Полная версия
«Сошедшие с рельсов» заиграли что-то бодрое, и танцующие помоложе запрыгали, как подростки на концерте панк-группы. Слева от Дэвида парочки постарше начали строиться в два ряда друг против друга. Потом он присмотрелся и увидел, что ряд всего один, а дальнюю стену целиком занимает зеркало, из-за которого танцпол кажется вдвое больше, чем был на самом деле.
Где-то разбился стакан.
– Придется заплатить, дружище! – успел сказать в микрофон вокалист, прежде чем начался проигрыш.
Люди разразились смехом и одобрительными аплодисментами, словно в жизни не слыхали ничего искрометнее – впрочем, когда у тебя вместо крови текила, подумал Дэвид, ты готов смеяться над чем угодно.
Над барной стойкой в форме подковы висела неоновая картинка с очертаниями гор Уинд-Ривер – красно-бело-синяя. В Вайоминге явно любили это сочетание. Неоновая надпись в тех же цветах гласила: «ДОБРО ПОЖАЛОВАТЬ В КРАЙ ГОСПОДЕНЬ, ДРУЖИЩЕ». Слева от нее красовалась реклама пива «Будвайзер», справа – «Корз». Перед стойкой толпились в четыре ряда желающие заказать напиток. Трио барменов в белых рубашках и красных жилетах лихо размахивали шейкерами, точно шестизарядными револьверами.

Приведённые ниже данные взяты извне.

One subsystem of 1302.83 (emmamglass/PATHGENN), a genome-scale metabolic model of Streptococcus gordonii: 36 reactions and 15 genes.
The model file names no subsystems; reactions are grouped by the subsystem or pathway that their identifiers have in BiGG, VMH, KEGG or MetaCyc.

1. Acyl-Coenzyme A Ligase, EC 6.2.1.3
   CoA + Palmitate + ATP → PPi + Palmitoyl-CoA + AMP + H+  (cytosol)
   Genes: ipo:Ilyop_2170

2. 2enoyl-acp reductase (c4:0), EC 1.3.1.9, 2.3.1.86
   Butyryl-ACP + NAD ⇌ But-2-enoyl-[acyl-carrier protein] + NADH + 2 H+  (cytosol)
   Genes: sgo:SGO_1695

3. Crotonoyl-[Acyl-Carrier-Protein] Hydratase, EC 4.2.1.58
   (R)-3-Hydroxybutanoyl-[acyl-carrier protein] ⇌ H2O + But-2-enoyl-[acyl-carrier protein]  (cytosol)
   Genes: sgo:SGO_1690

4. C-acyltransferase(decarboxylating, oxoacyl- and enoyl-reducing), EC 1.3.1.9, 2.3.1.86
   Myristoyl-ACP + NAD ⇌ (2E)-Tetradecenoyl-[acp] + NADH + 2 H+  (cytosol)
   Genes: sgo:SGO_1695

5. Fatty-Acid Synthase, EC 2.3.1.85, 2.3.1.86, 4.2.1.59
   HMA ⇌ H2O + (2E)-Tetradecenoyl-[acp]  (cytosol)
   Genes: sgo:SGO_1690

6. Trans Dodec-2-Enoyl-[Acp] Reductase, EC 1.3.1.9, 2.3.1.86
   Dodecanoyl-ACP + NAD ⇌ (2E)-Dodecenoyl-[acp] + NADH + 2 H+  (cytosol)
   Genes: sgo:SGO_1695

7. Fatty-Acid Synthase, EC 2.3.1.85, 2.3.1.86, 4.2.1.58
   D-3-Hydroxydodecanoyl-[acp] ⇌ H2O + (2E)-Dodecenoyl-[acp]  (cytosol)
   Genes: sgo:SGO_1690

8. 2enoyl-acp reductase (c16:0), EC 1.3.1.9, 2.3.1.86
   hexadecanoyl-acp + NAD ⇌ (2E)-Hexadecenoyl-[acp] + NADH + H+  (cytosol)
   Genes: sgo:SGO_1695

9. Fatty-Acid Synthase, EC 2.3.1.85, 2.3.1.86, 4.2.1.61
   2 H+ + R-3-hydroxypalmitoyl-acyl-carrierprotein- ⇌ H2O + (2E)-Hexadecenoyl-[acp]  (cytosol)
   Genes: sgo:SGO_1690

10. Trans Oct-2-Enoyl-[Acp] Reductase, EC 1.3.1.9, 2.3.1.86
   Octanoyl-ACP + NAD ⇌ (2E)-Octenoyl-[acp] + NADH + H+  (cytosol)
   Genes: sgo:SGO_1695

11. Fatty-Acid Synthase, EC 2.3.1.85, 2.3.1.86, 4.2.1.58
   (R)-3-Hydroxyoctanoyl-[acyl-carrier protein] ⇌ H2O + (2E)-Octenoyl-[acp]  (cytosol)
   Genes: sgo:SGO_1690

12. 2enoyl-acp reductase (c10:0), EC 1.3.1.9, 2.3.1.86
   Decanoyl-ACP + NAD ⇌ NADH + 2 H+ + (2E)-Decenoyl-[acp]  (cytosol)
   Genes: sgo:SGO_1695

13. decenoyl-[acyl-carrier-protein] delta2-trans-delta3-cis-isomerase, EC 5.3.3.14
   (2E)-Decenoyl-[acp] ⇌ cis-3-Decenoyl-[acyl-carrier protein]  (cytosol)
   Genes: sgo:SGO_1700

14. Fatty-Acid Synthase, EC 2.3.1.85, 2.3.1.86, 4.2.1.58
   (R)-3-Hydroxydecanoyl-[acyl-carrier protein] ⇌ H2O + H+ + (2E)-Decenoyl-[acp]  (cytosol)
   Genes: sgo:SGO_1690

15. Trans Hex-2-Enoyl-[Acp]-Reductase, EC 1.3.1.9, 2.3.1.86
   Hexanoyl-ACP + NAD ⇌ (2E)-Hexenoyl-[acp] + NADH + H+  (cytosol)
   Genes: sgo:SGO_1695

16. Fatty-Acid Synthase, EC 2.3.1.85, 2.3.1.86, 4.2.1.58
   D-3-Hydroxyhexanoyl-[acp] ⇌ H2O + (2E)-Hexenoyl-[acp]  (cytosol)
   Genes: sgo:SGO_1690

17. ACCOACr, EC 6.4.1.2
   ATP + Acetyl-CoA + H2CO3 → Malonyl-CoA + ADP + Phosphate + H+  (cytosol)
   Genes: sgo:SGO_1689 or sgo:SGO_1687 or sgo:SGO_1688 or sgo:SGO_1691

18. FabD, EC 2.3.1.39, 2.3.1.85, 2.3.1.86
   ACP + H+ + Malonyl-CoA ⇌ Malonyl-acyl-carrierprotein- + CoA  (cytosol)
   Genes: sgo:SGO_1694

19. 3-oxo-hexanoyl-[acyl-carrier protein] synthase, EC 2.3.1.179, 2.3.1.180, 2.3.1.41
   Butyryl-ACP + Malonyl-acyl-carrierprotein- ⇌ CO2 + 3-Oxohexanoyl-[acp] + ACP  (cytosol)
   Genes: sgo:SGO_1692

20. 3-Hydroxyhexanoyl-[Acyl-Carrier Protein] Reductase, EC 1.1.1.100, 2.3.1.85, 2.3.1.86
   D-3-Hydroxyhexanoyl-[acp] + NADP ⇌ 3-Oxohexanoyl-[acp] + NADPH  (cytosol)
   Genes: soi:I872_08105 or sti:Sthe_0394 or acy:Anacy_0348 or sgo:SGO_1693

21. 3-oxoacyl-[acyl-carrier-protein] synthase, EC 2.3.1.179, 2.3.1.180, 2.3.1.41
   Myristoyl-ACP + Malonyl-acyl-carrierprotein- ⇌ CO2 + 3-oxohexadecanoyl-acp + ACP  (cytosol)
   Genes: sgo:SGO_1692

22. (3R)-3-Hydroxypalmitoyl-[acyl-carrier-protein]:NADP+ oxidoreductase, EC 1.1.1.100, 2.3.1.85, 2.3.1.86
   R-3-hydroxypalmitoyl-acyl-carrierprotein- + NADP + 2 H+ ⇌ 3-oxohexadecanoyl-acp + NADPH  (cytosol)
   Genes: soi:I872_08105 or sti:Sthe_0394 or acy:Anacy_0348 or sgo:SGO_1693

23. 3-oxo-decanoyl-[acyl-carrier protein] synthase, EC 2.3.1.179, 2.3.1.180, 2.3.1.41
   Octanoyl-ACP + Malonyl-acyl-carrierprotein- ⇌ CO2 + 3-oxodecanoyl-acp + ACP  (cytosol)
   Genes: sgo:SGO_1692

24. (3R)-3-Hydroxydecanoyl-[acyl-carrier-protein]:NADP+ oxidoreductase, EC 1.1.1.100, 2.3.1.85, 2.3.1.86
   (R)-3-Hydroxydecanoyl-[acyl-carrier protein] + NADP ⇌ 3-oxodecanoyl-acp + NADPH + H+  (cytosol)
   Genes: soi:I872_08105 or sti:Sthe_0394 or acy:Anacy_0348 or sgo:SGO_1693

25. Beta-Ketoacyl-Acp Synthetase, EC 2.3.1.179, 2.3.1.180, 2.3.1.41
   Dodecanoyl-ACP + Malonyl-acyl-carrierprotein- ⇌ CO2 + 3-oxotetradecanoyl-acp + ACP  (cytosol)
   Genes: sgo:SGO_1692

26. 3-Oxo-Meristoyl-[Acyl-Carrier Protein] Reductase, EC 1.1.1.100, 2.3.1.85, 2.3.1.86
   HMA + NADP ⇌ 3-oxotetradecanoyl-acp + NADPH  (cytosol)
   Genes: soi:I872_08105 or sti:Sthe_0394 or acy:Anacy_0348 or sgo:SGO_1693

27. 3-oxo-octanoyl-[acyl-carrier protein] synthase, EC 2.3.1.179, 2.3.1.180, 2.3.1.41
   H+ + Hexanoyl-ACP + Malonyl-acyl-carrierprotein- ⇌ CO2 + 3-oxooctanoyl-acp + ACP  (cytosol)
   Genes: sgo:SGO_1692

28. (3R)-3-Hydroxyoctanoyl-[acyl-carrier-protein]:NADP+ oxidoreductase, EC 1.1.1.100, 2.3.1.85, 2.3.1.86
   (R)-3-Hydroxyoctanoyl-[acyl-carrier protein] + NADP ⇌ 3-oxooctanoyl-acp + NADPH + H+  (cytosol)
   Genes: soi:I872_08105 or sti:Sthe_0394 or acy:Anacy_0348 or sgo:SGO_1693

29. Acetoacetyl-[Acyl-Carrier Protein] Synthase, EC 2.3.1.179, 2.3.1.180, 2.3.1.41
   Acetyl-ACP + Malonyl-acyl-carrierprotein- ⇌ CO2 + Acetoacetyl-ACP + ACP  (cytosol)
   Genes: sgo:SGO_1692

30. (3R)-3-Hydroxybutanoyl-[acyl-carrier protein]:NADP+ oxidoreductase, EC 1.1.1.100, 2.3.1.85, 2.3.1.86
   (R)-3-Hydroxybutanoyl-[acyl-carrier protein] + NADP ⇌ Acetoacetyl-ACP + NADPH  (cytosol)
   Genes: soi:I872_08105 or sti:Sthe_0394 or acy:Anacy_0348 or sgo:SGO_1693

31. 3-oxo-dodecanoyl-[acyl-carrier protein] synthase, EC 2.3.1.179, 2.3.1.180, 2.3.1.41
   Decanoyl-ACP + Malonyl-acyl-carrierprotein- ⇌ CO2 + 3-oxododecanoyl-acp + ACP  (cytosol)
   Genes: sgo:SGO_1692

32. 3-Oxo-Dodecanoyl-[Acyl-Carrier Protein] Reductase, EC 1.1.1.100, 2.3.1.85, 2.3.1.86
   D-3-Hydroxydodecanoyl-[acp] + NADP ⇌ 3-oxododecanoyl-acp + NADPH  (cytosol)
   Genes: soi:I872_08105 or sti:Sthe_0394 or acy:Anacy_0348 or sgo:SGO_1693

33. 3-Oxoacyl-[Acyl-Carrier-Protein] Synthase Homolog, EC 2.3.1.-, 2.3.1.179, 2.3.1.41
   H+ + hexadecanoyl-acp + Malonyl-acyl-carrierprotein- ⇌ 3-Oxostearoyl-[acp] + CO2 + ACP  (cytosol)
   Genes: sgo:SGO_1692

34. Fatty-Acyl-Acp Hydrolase (N-C8:0), EC 3.1.2.-, 3.1.2.14
   H2O + Octanoyl-ACP ⇌ octanoate + H+ + ACP  (cytosol)
   Genes: sgo:SGO_1328

35. Fatty-Acyl-Acp Hydrolase (N-C10:0), EC 3.1.2.-, 3.1.2.14
   H2O + Decanoyl-ACP ⇌ Decanoate + H+ + ACP  (cytosol)
   Genes: sgo:SGO_1328

36. 3.1.2.21-RXN, EC 3.1.2.14
   H2O + Dodecanoyl-ACP ⇌ ddca + H+ + ACP  (cytosol)
   Genes: sgo:SGO_1328

Genes: ipo:Ilyop_2170, sgo:SGO_1700, sgo:SGO_1695, sgo:SGO_1689, sgo:SGO_1687, sgo:SGO_1688, sgo:SGO_1691, sgo:SGO_1694, soi:I872_08105, sti:Sthe_0394, acy:Anacy_0348, sgo:SGO_1693, sgo:SGO_1690, sgo:SGO_1692, sgo:SGO_1328

Subsystem: Fatty acid biosynthesis
Core_model_1_0_0_alpha (Subasree514/Flux_Simulations): aerobic respiration I (cytochrome c)
Organism: an organism or community that the file does not name
9 reactions.

1. NADH-DEHYDROG-A-RXN:NADH dehydrogenase (ubiquinone) (NADH_DEHYDROG_A_RXN_mc), EC 1.6.5.3
   5 H+ [mitochondrion] + UBIQUINONE [mitochondrion innermembrane interacting with inter membrane space] + NADH [mitochondrion] → 4 H+ [cytoplasm] + UBIQUINOL [mitochondrion innermembrane interacting with inter membrane space] + NAD [mitochondrion]

2. NADH-DEHYDROG-A-RXN:NADH dehydrogenase (ubiquinone) (NADH_DEHYDROG_A_RXN_mi), EC 1.6.5.3
   5 H+ [mitochondrion] + UBIQUINONE [mitochondrion innermembrane interacting with cristal space] + NADH [mitochondrion] → 4 H+ [mitochondrial intermembrane space] + UBIQUINOL [mitochondrion innermembrane interacting with cristal space] + NAD [mitochondrion]

3. RXN0-5330:NADH dehydrogenase (ubiquinone) (RXN0_5330_NAD_c), EC 1.6.5.-
   H+ [cytoplasm] + NADH [cytoplasm] + UBIQUINONE [mitochondrion innermembrane interacting with inter membrane space] → UBIQUINOL [mitochondrion innermembrane interacting with inter membrane space] + NAD [cytoplasm]

4. SUCCINATE-DEHYDROGENASE-UBIQUINONE-RXN:Succinate dehydrogenase (ubiquinone) (SUCCINATE_DEHYDROGENASE_UBIQUINONE_RXN_mc), EC 1.3.5.1
   Succinate [mitochondrion] + UBIQUINONE [mitochondrion innermembrane interacting with inter membrane space] → Fumarate [mitochondrion] + UBIQUINOL [mitochondrion innermembrane interacting with inter membrane space]

5. SUCCINATE-DEHYDROGENASE-UBIQUINONE-RXN:Succinate dehydrogenase (ubiquinone) (SUCCINATE_DEHYDROGENASE_UBIQUINONE_RXN_mi), EC 1.3.5.1
   UBIQUINONE [mitochondrion innermembrane interacting with cristal space] + Succinate [mitochondrion] → Fumarate [mitochondrion] + UBIQUINOL [mitochondrion innermembrane interacting with cristal space]

6. 1.10.2.2-RXN:Ubiquinol--cytochrome c reductase (1.10.2.2_RXN_mc)
   2 H+ [mitochondrion] + UBIQUINOL [mitochondrion innermembrane interacting with inter membrane space] + 2 Cytochromes C Oxidized [mitochondrion innermembrane interacting with inter membrane space] → 4 H+ [cytoplasm] + 2 Cytochromes C Reduced [mitochondrion innermembrane interacting with inter membrane space] + UBIQUINONE [mitochondrion innermembrane interacting with inter membrane space]

7. CYTOCHROME-C-OXIDASE-RXN:Cytochrome-c oxidase (CYTOCHROME_C_OXIDASE_RXN_mc), EC 1.9.3.1
   8 H+ [mitochondrion] + 4 Cytochromes C Reduced [mitochondrion innermembrane interacting with inter membrane space] + OXYGEN-MOLECULE [mitochondrion] → 2 H2O [mitochondrion] + 4 H+ [cytoplasm] + 4 Cytochromes C Oxidized [mitochondrion innermembrane interacting with inter membrane space]

8. 1.10.2.2-RXN:Ubiquinol--cytochrome c reductase (1.10.2.2_RXN_mi)
   2 H+ [mitochondrion] + 2 Cytochromes C Oxidized [mitochondrion innermembrane interacting with cristal space] + UBIQUINOL [mitochondrion innermembrane interacting with cristal space] → UBIQUINONE [mitochondrion innermembrane interacting with cristal space] + 4 H+ [mitochondrial intermembrane space] + 2 Cytochromes C Reduced [mitochondrion innermembrane interacting with cristal space]

9. CYTOCHROME-C-OXIDASE-RXN:Cytochrome-c oxidase (CYTOCHROME_C_OXIDASE_RXN_mi), EC 1.9.3.1
   8 H+ [mitochondrion] + OXYGEN-MOLECULE [mitochondrion] + 4 Cytochromes C Reduced [mitochondrion innermembrane interacting with cristal space] → 4 Cytochromes C Oxidized [mitochondrion innermembrane interacting with cristal space] + 4 H+ [mitochondrial intermembrane space] + 2 H2O [mitochondrion]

Зал был размером с амбар, и набилось в него человек пятьсот, не меньше, но Дэвид знал, что легко отыщет здесь Уиллу. Чутье не подведет, думал он, лавируя между пляшущими ковбоями и ковбойками и едва не пританцовывая вместе с ними.
Он срезал танцпол по диагонали и, миновав барную стойку, оказался в темном и тесном зале. Вдоль стены тянулись столики и диваны с высокими спинками, образующие кабинки. Почти в каждую такую кабинку набилось по четыре человека, а из-за зеркал казалось, что их вдвое больше. Все они пили пиво из здоровенных кувшинов. Только один столик пустовал, точнее, за ним сидела Уилла: одна, без еды, без выпивки. Ее закрытое платье в цветочек смотрелось диковато среди «ливайсов», джинсовых юбок и рубашек с перламутровыми пуговицами. Щеки у нее алели, а в уголках губ наметились ямочки. Уилла внимательно наблюдала за танцующими и не сразу увидела Дэвида. Казалось, она попала сюда с другой планеты, но Дэвид ею залюбовался. Уилла, чьи губы вот-вот тронет улыбка, была прекрасна.
– Привет! – сказала она, когда он подсел к ней за столик. – Я надеялась, что ты придешь. Вернее, знала. Группа что надо, правда? Так громко играют!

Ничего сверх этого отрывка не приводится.